Pope Francis's call for a culture of encounter—a central theme of his pontificate—has particular relevance in our era of democratic crisis. Many scholars and commentators have emphasized the importance of civil dialogue and mutual respect if we are to move beyond our deep ideological and political divisions. Pope Francis, drawing on his theological training and experience as archbishop of Buenos Aires, developed the idea of encounter as a way to fully recognize the depth of our differences while seeking to bridge them for the common good. The Berkley Center's Thomas Banchoff and Paul Elie will be joined by two leading democratic theorists, Robert Talisse and Nadia Urbinati, for a conversation about Francis' concept and how it relates to our crisis of democracy in both the United States and around the world. Reception to follow.
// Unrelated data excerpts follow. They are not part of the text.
Reaction sequence 5:
Step 1: Glycine <=> 5-Aminolevulinate. Succinyl-CoA + Glycine <=> 5-Aminolevulinate + CoA + CO2 (R00830, EC 2.3.1.37). Catalysed by 5-aminolevulinate synthase: hemA (G4G27_18325).
Step 2: 5-Aminolevulinate <=> Porphobilinogen. 2 5-Aminolevulinate <=> Porphobilinogen + 2 H2O (R00036, EC 4.2.1.24). Catalysed by porphobilinogen synthase: hemB (G4G27_06080).
Step 3: Porphobilinogen <=> Hydroxymethylbilane. 4 Porphobilinogen + H2O <=> Hydroxymethylbilane + 4 Ammonia (R00084, EC 2.5.1.61). Catalysed by hydroxymethylbilane synthase: hemC (G4G27_19305).
Step 4: Hydroxymethylbilane <=> Uroporphyrinogen III. Reaction R03165. No gene of this genome is placed on this step.
Step 5: Uroporphyrinogen III <=> Coproporphyrinogen III. Reaction R03197. No gene of this genome is placed on this step.
Step 6: Coproporphyrinogen III <=> Protoporphyrinogen IX. Coproporphyrinogen III + Oxygen <=> Protoporphyrinogen IX + 2 CO2 + 2 H2O (R03220, EC 1.3.3.3). Catalysed by coproporphyrinogen III oxidase: hemF (G4G27_12890).
Step 7: Protoporphyrinogen IX <=> Protoporphyrin. Reaction R03222. No gene of this genome is placed on this step.
Step 8: Protoporphyrin <=> Heme. Reaction R00310. No gene of this genome is placed on this step.

Reaction sequence 6:
Step 1: Ammonia <=> L-Glutamine. ATP + L-Glutamate + Ammonia <=> ADP + Orthophosphate + L-Glutamine (R00253, EC 6.3.1.2). Catalysed by glutamine synthetase: glnA (G4G27_04685).
Step 2: L-Glutamine <=> Carbamoyl phosphate. 2 ATP + L-Glutamine + HCO3- + H2O <=> 2 ADP + Orthophosphate + L-Glutamate + Carbamoyl phosphate (R00575, EC 6.3.5.5). Catalysed by carbamoyl-phosphate synthase large subunit: carB (G4G27_09760); carbamoyl-phosphate synthase small subunit: carA (G4G27_09780).
Step 3: Carbamoyl phosphate <=> L-Citrulline. Carbamoyl phosphate + L-Ornithine <=> Orthophosphate + L-Citrulline (R01398, EC 2.1.3.3). Catalysed by ornithine carbamoyltransferase: argF (G4G27_12945).
Step 4: L-Citrulline <=> N-(L-Arginino)succinate. Reaction R01954. No gene of this genome is placed on this step.
Step 5: N-(L-Arginino)succinate <=> L-Arginine. Reaction R01086. No gene of this genome is placed on this step.
Step 6: L-Arginine <=> CO2 + Ammonia. Reaction R13308. No gene of this genome is placed on this step.

Further reactions:
- 3-Oxo-OPC8-CoA <=> OPC6-CoA. OPC6-CoA + Acetyl-CoA <=> CoA + 3-Oxo-OPC8-CoA (R07891, EC 2.3.1.16). Catalysed by acetyl-CoA acyltransferase: G4G27_04545.
- 3-Oxo-OPC6-CoA <=> OPC4-CoA. OPC4-CoA + Acetyl-CoA <=> CoA + 3-Oxo-OPC6-CoA (R07895, EC 2.3.1.16). Catalysed by acetyl-CoA acyltransferase: G4G27_04545.
- 3-Oxo-OPC4-CoA <=> (+)-7-Isojasmonic acid CoA. (+)-7-Isojasmonic acid CoA + Acetyl-CoA <=> CoA + 3-Oxo-OPC4-CoA (R07899, EC 2.3.1.16). Catalysed by acetyl-CoA acyltransferase: G4G27_04545.
- Acetyl-CoA <=> Acetoacetyl-CoA. 2 Acetyl-CoA <=> CoA + Acetoacetyl-CoA (R00238, EC 2.3.1.16). Catalysed by acetyl-CoA acyltransferase: G4G27_04545.
- 2-Phosphoglycolate <=> Glycolate. 2-Phosphoglycolate + H2O <=> Glycolate + Orthophosphate (R01334, EC 3.1.3.18). Catalysed by phosphoglycolate phosphatase: G4G27_11905.
- D-Glycerate <=> 3-Phospho-D-glycerate. ATP + D-Glycerate <=> ADP + 3-Phospho-D-glycerate (R01514, EC 2.7.1.31). Catalysed by D-glycerate 3-kinase: G4G27_22905.
- Glycine <=> Ammonia. Glycine + Tetrahydrofolate + NAD+ <=> 5,10-Methylenetetrahydrofolate + Ammonia + CO2 + NADH + H+ (R01221, EC 1.4.1.27). Catalysed by dihydrolipoyl dehydrogenase: lpdA (G4G27_02660), lpdA (G4G27_10610); glycine cleavage system T protein (aminomethyltransferase): gcvT (G4G27_12695); glycine cleavage system H protein: gcvH (G4G27_12690).
- GTP <=> 2,5-Diamino-6-(5-phospho-D-ribosylamino)pyrimidin-4(3H)-one. GTP + 4 H2O <=> Formate + 2,5-Diamino-6-(5-phospho-D-ribosylamino)pyrimidin-4(3H)-one + 2 Orthophosphate (R00425, EC 3.5.4.25). Catalysed by GTP cyclohydrolase II: ribA (G4G27_19205); 3,4-dihydroxy 2-butanone 4-phosphate synthase / GTP cyclohydrolase II: ribB (G4G27_18745).
- 2,5-Diamino-6-(5-phospho-D-ribosylamino)pyrimidin-4(3H)-one <=> 5-Amino-6-(5'-phosphoribosylamino)uracil. 2,5-Diamino-6-(5-phospho-D-ribosylamino)pyrimidin-4(3H)-one + H2O <=> 5-Amino-6-(5'-phosphoribosylamino)uracil + Ammonia (R03459, EC 3.5.4.26). Catalysed by diaminohydroxyphosphoribosylaminopyrimidine deaminase / 5-amino-6-(5-phosphoribosylamino)uracil reductase: ribD (G4G27_18755).
- 5-Amino-6-(5'-phosphoribosylamino)uracil <=> 5-Amino-6-(5'-phospho-D-ribitylamino)uracil. 5-Amino-6-(5'-phospho-D-ribitylamino)uracil + NADP+ <=> 5-Amino-6-(5'-phosphoribosylamino)uracil + NADPH + H+ (R03458, EC 1.1.1.193). Catalysed by diaminohydroxyphosphoribosylaminopyrimidine deaminase / 5-amino-6-(5-phosphoribosylamino)uracil reductase: ribD.
- D-Ribulose 5-phosphate <=> L-3,4-Dihydroxybutan-2-one 4-phosphate. D-Ribulose 5-phosphate <=> L-3,4-Dihydroxybutan-2-one 4-phosphate + Formate (R07281, EC 4.1.99.12). Catalysed by 3,4-dihydroxy 2-butanone 4-phosphate synthase / GTP cyclohydrolase II: ribB.
- 2-Polyprenyl-6-hydroxyphenol <=> 2-Polyprenyl-6-methoxyphenol. 2-Polyprenyl-6-hydroxyphenol + S-Adenosyl-L-methionine <=> 2-Polyprenyl-6-methoxyphenol + S-Adenosyl-L-homocysteine (R08769, EC 2.1.1.222). Catalysed by 2-polyprenyl-6-hydroxyphenyl methylase / 3-demethylubiquinone-9 3-methyltransferase: ubiG (G4G27_19965).
- 3-Demethylubiquinol <=> Ubiquinol. S-Adenosyl-L-methionine + 3-Demethylubiquinol <=> S-Adenosyl-L-homocysteine + Ubiquinol (R12657, EC 2.1.1.64). Catalysed by 2-polyprenyl-6-hydroxyphenyl methylase / 3-demethylubiquinone-9 3-methyltransferase: ubiG.
- 2-C-Methyl-D-erythritol 4-phosphate <=> 4-(Cytidine 5'-diphospho)-2-C-methyl-D-erythritol. 2-C-Methyl-D-erythritol 4-phosphate + CTP <=> 4-(Cytidine 5'-diphospho)-2-C-methyl-D-erythritol + Diphosphate (R05633, EC 2.7.7.60). Catalysed by 2-C-methyl-D-erythritol 4-phosphate cytidylyltransferase / 2-C-methyl-D-erythritol 2,4-cyclodiphosphate synthase: G4G27_07960.
- 2-Phospho-4-(cytidine 5'-diphospho)-2-C-methyl-D-erythritol <=> 2-C-Methyl-D-erythritol 2,4-cyclodiphosphate. 2-Phospho-4-(cytidine 5'-diphospho)-2-C-methyl-D-erythritol <=> 2-C-Methyl-D-erythritol 2,4-cyclodiphosphate + CMP (R05637, EC 4.6.1.12). Catalysed by 2-C-methyl-D-erythritol 4-phosphate cytidylyltransferase / 2-C-methyl-D-erythritol 2,4-cyclodiphosphate synthase: G4G27_07960.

This event is sponsored by the Culture of Encounter Project at the Berkley Center for Religion, Peace, and World Affairs, the Initiative on Catholic Social Thought and Public Life, and the Georgetown Democracy Initiative at Georgetown University; the Institute for Advanced Catholic Studies at USC; and Commonweal Magazine. It is made possible through the support of the Henry R. Luce Foundation.

Participants

Thomas Banchoff

Thomas Banchoff

Thomas Banchoff is director of the Berkley Center for Religion, Peace, and World Affairs and serves as vice president for global engagement at Georgetown University, where he is a professor in the Department of Government and the Walsh School of Foreign Service. He is a co-convener of the Georgetown Global Dialogues and co-chairs the Task Force on Global Citizenship of the International Association of Jesuit Universities.

Paul Elie

Paul Elie

Paul Elie is a senior fellow at Georgetown University’s Berkley Center for Religion, Peace, and World Affairs, and a regular contributor to the New Yorker. He is the author of two books, The Life You Save May Be Your Own: An American Pilgrimage (2003) and Reinventing Bach: Music, Technology, and the Search for Transcendence (2012), both National Book Critics Circle Award finalists, as well as dozens of essays, articles, reviews, and prefaces for the New York Times, the Atlantic, Vanity Fair, and Commonweal, as well as the New Yorker. His third book, The Last Supper: Art, Faith, Sex, and Controversy in the 1980s, was published by Farrar, Straus, and Giroux in May 2025.

Robert B. Talisse

Robert B. Talisse

Robert B. Talisse is W. Alton Jones Professor of Philosophy and professor of political science at Vanderbilt University in Nashville, Tennessee. His research focuses on democracy, with specific attention to questions about public discourse, popular political ignorance, partisan polarization, and the ethics of citizenship. He has authored fifteen books and over one hundred scholarly articles examining how a democratic political order can assist and complicate our efforts to acquire knowledge, share ideas, understand what is of value, and address our disagreements. Talisse earned his Ph.D. in philosophy at the City University of New York Graduate School in 2001.

Nadia Urbinati

Nadia Urbinati

Nadia Urbinati is Kyriakos Tsakopoulos Professor of Political Theory at Columbia University’s Department of Political Science. She specializes in modern political thought, democratic and antidemocratic thought, theory of sovereignty, and representation. Her recent publications include Me The People: How Populism Transforms Democracy (2019) and The Lottocratic Mentality: Defending Democracy Against Lottocracy, co-authored with Cristina Lafont (2024). She is a member of the Accademia dei Lincei and a former member of the Institute for Advanced Studies at Princeton University. She studied philosophy at the University of Bologna and earned her Ph.D. at the European University Institute.